The Downtown New Westminster Business Improvement Area is expecting more than 100,000 people to attend this year’s food truck festival on Saturday, Aug. 20 and is using the festival as a way for the community to leave a lasting legacy towards cancer research by screening CBC’s coverage of the concert. Donations will be accepted in honour of Gord Downie throughout the day.

“We are pretty thrilled. We have secured a partnership with the Canadian Cancer Society to get the rights. The really exciting part for us is we are adding a fundraising element to the event now,” said Angie Whitfield, the BIA’s programs and events manager. “We have an opportunity as a community to pull together and make a big impact.”

In May, the Tragically Hip announced that lead singer Gord Downie has an incurable form of brain cancer and the band would perform at a series of concerts this summer, with its final show being in the band’s hometown of Kingston, Ont. on Aug. 20.

“Gord Downie, lead singer of The Tragically Hip, is one of 3,000 Canadians who will face a brain cancer diagnosis this year and we need to do something about that,” Greg Douglas, annual giving director for the Canadian Cancer Society, B.C. and Yukon, said in a press release. “By partnering with the Columbia StrEAT Food Truck Fest we can call on thousands of people to join us in the fight against brain cancer.”

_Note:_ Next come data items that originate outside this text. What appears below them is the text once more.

A KEGG organism pathway
Organism: Wolbachia endosymbiont of Drosophila santomea (Prokaryotes > Bacteria > Alphaproteobacteria > Wolbachia)
Only part of this genome's gene assignments is listed here.

Reaction sequence 1
1) D-Fructose 6-phosphate + D-Glyceraldehyde 3-phosphate <=> D-Erythrose 4-phosphate + D-Xylulose 5-phosphate (R01067, EC 2.2.1.1). Catalysed by transketolase: tkt (wSan_02980).
2) D-Erythrose 4-phosphate + D-Fructose 6-phosphate <=> Sedoheptulose 7-phosphate + D-Glyceraldehyde 3-phosphate. Sedoheptulose 7-phosphate + D-Glyceraldehyde 3-phosphate <=> D-Erythrose 4-phosphate + D-Fructose 6-phosphate (R08575, EC 2.2.1.2). Catalysed by transaldolase: wSan_11140.
3) Sedoheptulose 7-phosphate + D-Glyceraldehyde 3-phosphate <=> D-Ribose 5-phosphate + D-Xylulose 5-phosphate (R01641, EC 2.2.1.1). Catalysed by transketolase: tkt.
4) D-Xylulose 5-phosphate <=> D-Ribulose 5-phosphate. D-Ribulose 5-phosphate <=> D-Xylulose 5-phosphate (R01529, EC 5.1.3.1). Catalysed by ribulose-phosphate 3-epimerase: rpe (wSan_04560).
5) D-Ribulose 5-phosphate <=> D-Ribose 5-phosphate. Reaction R01056. No gene of this genome is placed on this step.

Further reactions
- D-Fructose 1,6-bisphosphate <=> D-Glyceraldehyde 3-phosphate. D-Fructose 1,6-bisphosphate <=> Glycerone phosphate + D-Glyceraldehyde 3-phosphate (R01068, EC 4.1.2.13). Catalysed by fructose-bisphosphate aldolase, class I: fba (wSan_11700).
- D-Ribose 5-phosphate <=> 5-Phospho-alpha-D-ribose 1-diphosphate. ATP + D-Ribose 5-phosphate <=> AMP + 5-Phospho-alpha-D-ribose 1-diphosphate (R01049, EC 2.7.6.1). Catalysed by ribose-phosphate pyrophosphokinase: prsA (wSan_00550).
- D-Fructose 1,6-bisphosphate => D-Fructose 6-phosphate. D-Fructose 1,6-bisphosphate + H2O <=> D-Fructose 6-phosphate + Orthophosphate (R00762, EC 3.1.3.11). Catalysed by fructose-1,6-bisphosphatase II: glpX (wSan_04350).

Name of this pathway: Pentose phosphate pathway - Wolbachia endosymbiont of Drosophila santomea
KEGG pathway wer00030
Class: Metabolism > Carbohydrate metabolism

The pentose phosphate pathway is a process of glucose turnover that produces NADPH as reducing equivalents and pentoses as essential parts of nucleotides. There are two different phases in the pathway. One is irreversible oxidative phase in which glucose-6P is converted to ribulose-5P by oxidative decarboxylation, and NADPH is generated. The other is reversible non-oxidative phase in which phosphorylated sugars are interconverted to generate xylulose-5P, ribulose-5P, and ribose-5P. Phosphoribosyl pyrophosphate (PRPP) formed from ribose-5P is an activated compound used in the biosynthesis of histidine and purine/pyrimidine nucleotides. This pathway map also shows the Entner-Doudoroff pathway where 6-P-gluconate is dehydrated and then cleaved into pyruvate and glyceraldehyde-3P.

Modules complete in this genome
- PRPP biosynthesis, ribose-5P => PRPP (M00005)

The Tragically Hip’s final concert coincides with the 2016 Columbia StrEAT Food Truck Festival, which features more than 90 food trucks and six beer gardens. The concert will be shown on a 27-foot screen at the far east end of Columbia Street.

“Our vision is to replicate an outdoor concert as best as possible. We have some lighting, we have a great sound system, so it’s going to feel like a concert down at that part of Columbia Street,” Whitfield said. “There is a hill that leads up to that spot. People all the way down Columbia will be able to see that screen.”

 The food truck festival runs from 4 to 10 p.m., and the concert will be aired on CBC from 5:30 to 8:30 p.m. City council recently approved $16,500 in cash and $5,000 in city services towards the screening of the concert.

“The live screening of this concert by one of Canada’s best-loved bands combined with the largest food truck festival in North America makes New Westminster the place to be on Aug. 20,” Mayor Jonathan Cote said in a press release. “We’re excited to welcome residents and visitors alike to our downtown for this event and very proud to be partnering in support of such an important cause.”